In connection with the spin-off of Knowles Corporation from Dover Corporation, this Replacement Restricted Stock Unit Award is granted to you under the Knowles Corporation 2014 Equity and Cash Incentive Plan (“Plan”) in substitution for the Performance Share awards made to you under the Dover Corporation Equity and Cash Incentive Plans. Your Replacement Restricted Stock Unit award is subject to all the terms and provisions of the Plan, which terms and provisions are expressly incorporated into and made a part of the award as if set forth in full herein. A copy of the Plan can be found on the Merrill Lynch stock plan administration website.
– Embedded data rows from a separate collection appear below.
Path2Models BMID000000140559: Fatty acid degradation
Organism: Gordonia bronchialis (strain ATCC 25592 / DSM 43247 / JCM 3198 / NCTC 10667)
39 reactions and 81 genes.
The model assigns no subsystems; reactions are grouped by the KEGG pathway of their KEGG reaction. Arrows are two-way because the pipeline did not curate directions.

reaction | equation | compartment | EC | gene rule | PMID
Butanoyl-CoA:oxygen 2-oxidoreductase | H(+) + crotonoyl-CoA(4-) + FADH2 ⇌ H(+) + butanoyl-CoA + FAD | intracellular | 1.3.3.6, 1.3.8.1, 1.3.8.7, 1.3.99.-, 1.3.99.2, 1.3.99.3 | Gbro_3567 or Gbro_0906 or Gbro_1077 or Gbro_2001 or Gbro_2580 or Gbro_3463 or Gbro_3830 or Gbro_1022 | -
butanoyl-CoA:acetyl-CoA C-butanoyltransferase | CoA + 3-oxohexanoyl-CoA ⇌ acetyl-CoA(4-) + butanoyl-CoA | intracellular | 2.3.1.155, 2.3.1.16, 2.3.1.9 | Gbro_1524 or Gbro_1615 or Gbro_1950 or Gbro_3355 or Gbro_3966 or Gbro_3971 or Gbro_3993 or Gbro_4166 or Gbro_4453 or Gbro_4504 or Gbro_0453 | -
Hexanoyl-CoA:acetyl-CoA C-acyltransferase | CoA + 3-oxooctanoyl-CoA ⇌ acetyl-CoA(4-) + hexanoyl-CoA | intracellular | 2.3.1.155, 2.3.1.16, 2.3.1.9 | Gbro_0453 | -
Octanoyl-CoA:acetyl-CoA C-acyltransferase | CoA + 3-oxodecanoyl-CoA ⇌ acetyl-CoA(4-) + octanoyl-CoA(4-) | intracellular | 2.3.1.155, 2.3.1.16, 2.3.1.9 | Gbro_0453 | -
Decanoyl-CoA:acetyl-CoA C-acyltransferase | CoA + 3-oxolauroyl-CoA ⇌ acetyl-CoA(4-) + decanoyl-CoA | intracellular | 2.3.1.155, 2.3.1.16, 2.3.1.9 | Gbro_0453 | -
Lauroyl-CoA:acetyl-CoA C-acyltransferase | CoA + 3-oxotetradecanoyl-CoA ⇌ acetyl-CoA(4-) + lauroyl-CoA(4-) | intracellular | 2.3.1.155, 2.3.1.16, 2.3.1.9 | Gbro_0453 | -
myristoyl-CoA:acetylCoA C-myristoyltransferase | CoA + 3-oxopalmitoyl-CoA(4-) ⇌ acetyl-CoA(4-) + myristoyl-CoA(4-) | intracellular | 2.3.1.155, 2.3.1.16, 2.3.1.9 | Gbro_0453 | -
Acetyl-CoA:acetyl-CoA C-acetyltransferase | CoA + acetoacetyl-CoA(4-) ⇌ 2 acetyl-CoA(4-) | intracellular | 2.3.1.16, 2.3.1.9 | Gbro_1524 or Gbro_1615 or Gbro_1950 or Gbro_3355 or Gbro_3966 or Gbro_3971 or Gbro_3993 or Gbro_4166 or Gbro_4453 or Gbro_4504 | -
Tetradecanoyl-CoA:(acceptor) 2,3-oxidoreductase | H(+) + myristoyl-CoA(4-) + FAD ⇌ H(+) + FADH2 + trans-tetradec-2-enoyl-CoA | intracellular | 1.3.3.6, 1.3.8.7, 1.3.8.8, 1.3.8.9, 1.3.99.-, 1.3.99.13, 1.3.99.3 | Gbro_0906 or Gbro_1077 or Gbro_2001 or Gbro_2580 or Gbro_3463 or Gbro_3830 or Gbro_1022 | -
(S)-3-Hydroxytetradecanoyl-CoA hydro-lyase | H2O + trans-tetradec-2-enoyl-CoA ⇌ (S)-3-hydroxytetradecanoyl-CoA | intracellular | 4.2.1.17, 4.2.1.74 | Gbro_0491 or Gbro_0908 or Gbro_0929 or Gbro_1279 or Gbro_2737 or Gbro_3271 or Gbro_3826 or Gbro_3960 or Gbro_3981 or Gbro_4172 or Gbro_4173 or Gbro_4282 or Gbro_4503 | -
(S)-3-Hydroxytetradecanoyl-CoA:NAD+ oxidoreductase | H(+) + NADH(2-) + 3-oxotetradecanoyl-CoA ⇌ (S)-3-hydroxytetradecanoyl-CoA + NAD(+) | intracellular | 1.1.1.211, 1.1.1.35 | Gbro_4503 | -
(S)-3-Hydroxybutanoyl-CoA:NAD+ oxidoreductase | H(+) + NADH(2-) + acetoacetyl-CoA(4-) ⇌ (S)-3-hydroxybutanoyl-CoA(4-) + NAD(+) | intracellular | 1.1.1.157, 1.1.1.211, 1.1.1.35 | Gbro_4503 or Gbro_0764 or Gbro_4129 | -
(S)-3-Hydroxybutanoyl-CoA hydro-lyase | H2O + crotonoyl-CoA(4-) ⇌ (S)-3-hydroxybutanoyl-CoA(4-) | intracellular | 4.2.1.-, 4.2.1.116, 4.2.1.17, 4.2.1.55 | Gbro_0491 or Gbro_0908 or Gbro_0929 or Gbro_1279 or Gbro_2737 or Gbro_3271 or Gbro_3826 or Gbro_3960 or Gbro_3981 or Gbro_4172 or Gbro_4173 or Gbro_4282 or Gbro_4503 or MetaCyc_GHJF_501_MONOMER or MetaCyc_GHJF_870_MONOMER or MetaCyc_GHJF_915_MONOMER or MetaCyc_GHJF_920_MONOMER or MetaCyc_GHJF_936_MONOMER or MetaCyc_GHJF_1295_MONOMER or MetaCyc_GHJF_1544_MONOMER or MetaCyc_GHJF_1808_MONOMER or MetaCyc_GHJF_2572_MONOMER or MetaCyc_GHJF_2585_MONOMER or MetaCyc_GHJF_2765_MONOMER or MetaCyc_GHJF_2962_MONOMER or MetaCyc_GHJF_3164_MONOMER or MetaCyc_GHJF_3239_MONOMER or MetaCyc_GHJF_3309_MONOMER or MetaCyc_GHJF_3393_MONOMER or MetaCyc_GHJF_3398_MONOMER or MetaCyc_GHJF_3870_MONOMER or MetaCyc_GHJF_4004_MONOMER or MetaCyc_GHJF_4025_MONOMER or MetaCyc_GHJF_4215_MONOMER or MetaCyc_GHJF_4216_MONOMER or MetaCyc_GHJF_4323_MONOMER | -
(S)-3-Hydroxybutanoyl-CoA 3-epimerase | (R)-3-hydroxybutanoyl-CoA(4-) ⇌ (S)-3-hydroxybutanoyl-CoA(4-) | intracellular | 5.1.2.3 | Gbro_4503 | -
(S)-hydroxyhexanoyl-CoA:NAD+ oxidoreductase | H(+) + NADH(2-) + 3-oxohexanoyl-CoA ⇌ (S)-3-hydroxyhexanoyl-CoA + NAD(+) | intracellular | 1.1.1.211, 1.1.1.35 | Gbro_4503 | -
(S)-Hydroxyhexanoyl-CoA hydro-lyase | H2O + trans-hex-2-enoyl-CoA ⇌ (S)-3-hydroxyhexanoyl-CoA | intracellular | 4.2.1.-, 4.2.1.17, 4.2.1.74 | Gbro_0491 or Gbro_0908 or Gbro_0929 or Gbro_1279 or Gbro_2737 or Gbro_3271 or Gbro_3826 or Gbro_3960 or Gbro_3981 or Gbro_4172 or Gbro_4173 or Gbro_4282 or Gbro_4503 | -
(S)-hydroxyoctanoyl-CoA:NAD+ oxidoreductase | H(+) + NADH(2-) + 3-oxooctanoyl-CoA ⇌ (S)-3-hydroxyoctanoyl-CoA + NAD(+) | intracellular | 1.1.1.211, 1.1.1.35 | Gbro_4503 | -
(S)-Hydroxyoctanoyl-CoA hydro-lyase | H2O + trans-oct-2-enoyl-CoA ⇌ (S)-3-hydroxyoctanoyl-CoA | intracellular | 4.2.1.17, 4.2.1.74 | Gbro_0491 or Gbro_0908 or Gbro_0929 or Gbro_1279 or Gbro_2737 or Gbro_3271 or Gbro_3826 or Gbro_3960 or Gbro_3981 or Gbro_4172 or Gbro_4173 or Gbro_4282 or Gbro_4503 | -
(S)-hydroxydecanoyl-CoA:NAD+ oxidoreductase | H(+) + NADH(2-) + 3-oxodecanoyl-CoA ⇌ (S)-3-hydroxydecanoyl-CoA + NAD(+) | intracellular | 1.1.1.211, 1.1.1.35 | Gbro_4503 | -
(S)-Hydroxydecanoyl-CoA hydro-lyase | H2O + trans-dec-2-enoyl-CoA ⇌ (S)-3-hydroxydecanoyl-CoA | intracellular | 4.2.1.17, 4.2.1.74 | Gbro_0491 or Gbro_0908 or Gbro_0929 or Gbro_1279 or Gbro_2737 or Gbro_3271 or Gbro_3826 or Gbro_3960 or Gbro_3981 or Gbro_4172 or Gbro_4173 or Gbro_4282 or Gbro_4503 or MetaCyc_GHJF_501_MONOMER or MetaCyc_GHJF_870_MONOMER or MetaCyc_GHJF_915_MONOMER or MetaCyc_GHJF_920_MONOMER or MetaCyc_GHJF_936_MONOMER or MetaCyc_GHJF_1295_MONOMER or MetaCyc_GHJF_1544_MONOMER or MetaCyc_GHJF_1808_MONOMER or MetaCyc_GHJF_2572_MONOMER or MetaCyc_GHJF_2585_MONOMER or MetaCyc_GHJF_2765_MONOMER or MetaCyc_GHJF_2962_MONOMER or MetaCyc_GHJF_3164_MONOMER or MetaCyc_GHJF_3239_MONOMER or MetaCyc_GHJF_3309_MONOMER or MetaCyc_GHJF_3393_MONOMER or MetaCyc_GHJF_3398_MONOMER or MetaCyc_GHJF_3870_MONOMER or MetaCyc_GHJF_4004_MONOMER or MetaCyc_GHJF_4025_MONOMER or MetaCyc_GHJF_4215_MONOMER or MetaCyc_GHJF_4216_MONOMER or MetaCyc_GHJF_4323_MONOMER or MetaCyc_GHJF_765_MONOMER | -
(S)-3-hydroxydodecanoyl-CoA:NAD+ oxidoreductase | H(+) + NADH(2-) + 3-oxolauroyl-CoA ⇌ (S)-3-hydroxylauroyl-CoA + NAD(+) | intracellular | 1.1.1.211, 1.1.1.35 | Gbro_4503 | -
(S)-3-Hydroxydodecanoyl-CoA hydro-lyase | H2O + trans-dodec-2-enoyl-CoA(4-) ⇌ (S)-3-hydroxylauroyl-CoA | intracellular | 4.2.1.17, 4.2.1.74 | Gbro_0491 or Gbro_0908 or Gbro_0929 or Gbro_1279 or Gbro_2737 or Gbro_3271 or Gbro_3826 or Gbro_3960 or Gbro_3981 or Gbro_4172 or Gbro_4173 or Gbro_4282 or Gbro_4503 | -
primary_alcohol:NAD+ oxidoreductase | H(+) + NADH(2-) + aldehyde ⇌ NAD(+) + a primary alcohol | intracellular | 1.1.1.1, 1.1.1.71 | Gbro_0581 or Gbro_3128 or Gbro_3529 or Gbro_3557 or Gbro_3823 or MetaCyc_GHJF_3570_MONOMER | -
Alkane,reduced-rubredoxin:oxygen 1-oxidoreductase | A + dioxygen + a reduced rubredoxin ⇌ H2O + an oxidized rubredoxin + a primary alcohol | intracellular | 1.14.15.3 | Gbro_4212 | -
Fatty acid,reduced rubredoxin:oxygen oxidoreductase (omega-hydroxylating) | H2O + an oxidized rubredoxin + omega-hydroxy fatty acid ⇌ dioxygen + a reduced rubredoxin + fatty acid anion | intracellular | 1.14.15.3 | Gbro_4212 | -
rubredoxin:NAD+ oxidoreductase | H(+) + 2 a reduced rubredoxin + NAD(+) ⇌ NADH(2-) + 2 an oxidized rubredoxin | intracellular | 1.18.1.1, 1.18.1.3, 1.18.1.4 | - | -
Aldehyde:NAD+ oxidoreductase | H2O + aldehyde + NAD(+) ⇌ 2 H(+) + NADH(2-) + fatty acid anion | intracellular | 1.2.1.3, 1.2.1.5 | Gbro_0109 or Gbro_1599 or Gbro_3847 or MetaCyc_GHJF_140_MONOMER or MetaCyc_GHJF_2825_MONOMER or MetaCyc_GHJF_2943_MONOMER or MetaCyc_GHJF_3866_MONOMER or MetaCyc_GHJF_4036_MONOMER or MetaCyc_GHJF_4154_MONOMER or MetaCyc_GHJF_112_MONOMER or MetaCyc_GHJF_1617_MONOMER or MetaCyc_GHJF_3891_MONOMER | -
Fatty acid,reduced-flavoprotein:oxygen oxidoreductase (omega-hydroxylating) | H2O + an oxidized flavoprotein + omega-hydroxy fatty acid ⇌ a reduced flavoprotein + dioxygen + fatty acid anion | intracellular | 1.14.15.3 | Gbro_4212 | -
Fatty acid,reduced-flaboprotein:oxygen oxidoreductase (RH-hydroxylating or -epoxidizing) | 2-hydroxy fatty acid + H2O + an oxidized flavoprotein ⇌ a reduced flavoprotein + dioxygen + fatty acid anion | intracellular | 1.14.14.1 | Gbro_3962 | -
(S)-3-Hydroxyhexadecanoyl-CoA:NAD+ oxidoreductase | H(+) + NADH(2-) + 3-oxopalmitoyl-CoA(4-) ⇌ NAD(+) + (S)-3-hydroxypalmitoyl-CoA | intracellular | 1.1.1.211, 1.1.1.35 | Gbro_4503 | -
(S)-3-Hydroxyhexadecanoyl-CoA hydro-lyase | H2O + (E)-hexadec-2-enoyl-CoA ⇌ (S)-3-hydroxypalmitoyl-CoA | intracellular | 4.2.1.17, 4.2.1.74 | Gbro_0491 or Gbro_0908 or Gbro_0929 or Gbro_1279 or Gbro_2737 or Gbro_3271 or Gbro_3826 or Gbro_3960 or Gbro_3981 or Gbro_4172 or Gbro_4173 or Gbro_4282 or Gbro_4503 | -
Lauroyl-CoA:(acceptor) 2,3-oxidoreductase | H(+) + lauroyl-CoA(4-) + FAD ⇌ H(+) + FADH2 + trans-dodec-2-enoyl-CoA(4-) | intracellular | 1.3.3.6, 1.3.8.7, 1.3.8.8, 1.3.99.-, 1.3.99.13, 1.3.99.3 | Gbro_0906 or Gbro_1077 or Gbro_2001 or Gbro_2580 or Gbro_3463 or Gbro_3830 or Gbro_1022 | -
Decanoyl-CoA:(acceptor) 2,3-oxidoreductase | H(+) + FADH2 + trans-dec-2-enoyl-CoA ⇌ H(+) + decanoyl-CoA + FAD | intracellular | 1.3.3.6, 1.3.8.7, 1.3.8.8, 1.3.99.-, 1.3.99.13, 1.3.99.3 | Gbro_0906 or Gbro_1077 or Gbro_2001 or Gbro_2580 or Gbro_3463 or Gbro_3830 or Gbro_1022 | -
Octanoyl-CoA:oxygen 2-oxidoreductase | H(+) + octanoyl-CoA(4-) + FAD ⇌ H(+) + FADH2 + trans-oct-2-enoyl-CoA | intracellular | 1.3.3.6, 1.3.8.7, 1.3.8.8, 1.3.99.-, 1.3.99.13, 1.3.99.3 | Gbro_0906 or Gbro_1077 or Gbro_2001 or Gbro_2580 or Gbro_3463 or Gbro_3830 or Gbro_1022 | -
Hexanoyl-CoA:(acceptor) 2,3-oxidoreductase | H(+) + FADH2 + trans-hex-2-enoyl-CoA ⇌ H(+) + hexanoyl-CoA + FAD | intracellular | 1.3.3.6, 1.3.8.1, 1.3.8.7, 1.3.8.8, 1.3.99.-, 1.3.99.13, 1.3.99.2, 1.3.99.3 | Gbro_3567 or Gbro_0906 or Gbro_1077 or Gbro_2001 or Gbro_2580 or Gbro_3463 or Gbro_3830 or Gbro_1022 | -
cis,cis-3,6-Dodecadienoyl-CoA delta3-cis-delta2-trans-isomerase | trans,cis-Lauro-2,6-dienoyl-CoA ⇌ cis,cis-3,6-Dodecadienoyl-CoA | intracellular | 5.3.3.8 | Gbro_4503 | -
Glutaryl-CoA:(acceptor) 2,3-oxidoreductase (decarboxylating) | H(+) + CO(2) + crotonoyl-CoA(4-) + FADH2 ⇌ 2 H(+) + glutaryl-CoA(5-) + FAD | intracellular | 1.3.8.6, 1.3.99.7 | Gbro_4408 | -
Palmitoyl-CoA:oxygen 2-oxidoreductase | H(+) + palmitoyl-CoA + FAD ⇌ H(+) + FADH2 + (E)-hexadec-2-enoyl-CoA | intracellular | 1.3.3.6, 1.3.8.7, 1.3.8.8, 1.3.8.9, 1.3.99.-, 1.3.99.13, 1.3.99.3 | Gbro_0906 or Gbro_1077 or Gbro_2001 or Gbro_2580 or Gbro_3463 or Gbro_3830 or Gbro_1022 | -
Palmitate:CoA ligase (AMP-forming) | diphosphate(3-) + AMP + palmitoyl-CoA ⇌ palmitate + CoA + ATP | intracellular | 6.2.1.12, 6.2.1.3 | Gbro_1988 or Gbro_3046 | -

In addition, your award is subject to the following:

 

  1. Replacement Restricted Stock Units are a bookkeeping entry on the books of Knowles. No shares of Knowles common stock shall be issued to you in respect of the Replacement Restricted Stock Unit award until the restrictions have lapsed. In the event that your employment shall terminate other than for death or disability prior to your vesting in the Replacement Restricted Stock Units, the Replacement Restricted Stock Units shall be forfeited. Within 30 days following the end of the Restricted Period, Knowles shall issue shares of Common Stock in your name equal to the number of Replacement Restricted Stock Units that have vested during the Restricted Period, less applicable tax withholding.

 

  2. You shall vest in the Replacement Restricted Stock Unit Award, and all restrictions thereon shall lapse, per the dates on your Award Statement. You must be an active employee of Knowles or an affiliate at the end of the Restricted Period in order for your Restricted Shares to vest, with certain exceptions as provided in the Plan.

 

  3. During the Restricted Period, you shall not have any rights of a stockholder or the right to receive any dividends declared and other distributions paid with respect to the Replacement Restricted Stock Units. Within 30 days after the end of the Restricted Period, you shall be paid all Dividend Equivalents with respect to the Replacement Restricted Stock Units that have vested.

 

  4. You do not have any voting rights with respect to Replacement Restricted Stock Units.

 

  5. As a condition of receiving your Replacement Restricted Stock Unit award, you agree to be bound by the terms and conditions of the Knowles Corporation Anti-hedging and Anti-pledging Policy, and any Clawback Policy to be adopted by Knowles, as such policies may be in effect from time to time. The Anti-hedging and Anti-pledging Policy prohibits hedging or pledging any Knowles equity securities held by you or certain designees, whether such Knowles securities are, or have been, acquired under the Plan, another compensation plan sponsored by Knowles, or otherwise. Please review the Anti-hedging and Anti-pledging Policy to make sure that you are in compliance. You may obtain a copy of the current version of the Anti-hedging, Anti-pledging, and any Clawback Policy to be adopted by Knowles, on the Merrill Lynch stock plan administration website.

 

  6. For Non-US Employees, your Replacement Restricted Stock Unit award is subject to the conditions of the attached Addendum for Non-US Employees.

 

  7. Your award is not transferable by you other than by will or the laws of descent and distribution and in accordance with the applicable terms and conditions of the Plan.

 

  8. Knowles reserves the right to amend, modify, or terminate the Plan at any time in its discretion without notice.

 

  9. You must accept this award by logging onto the Merrill Lynch stock plan administration website.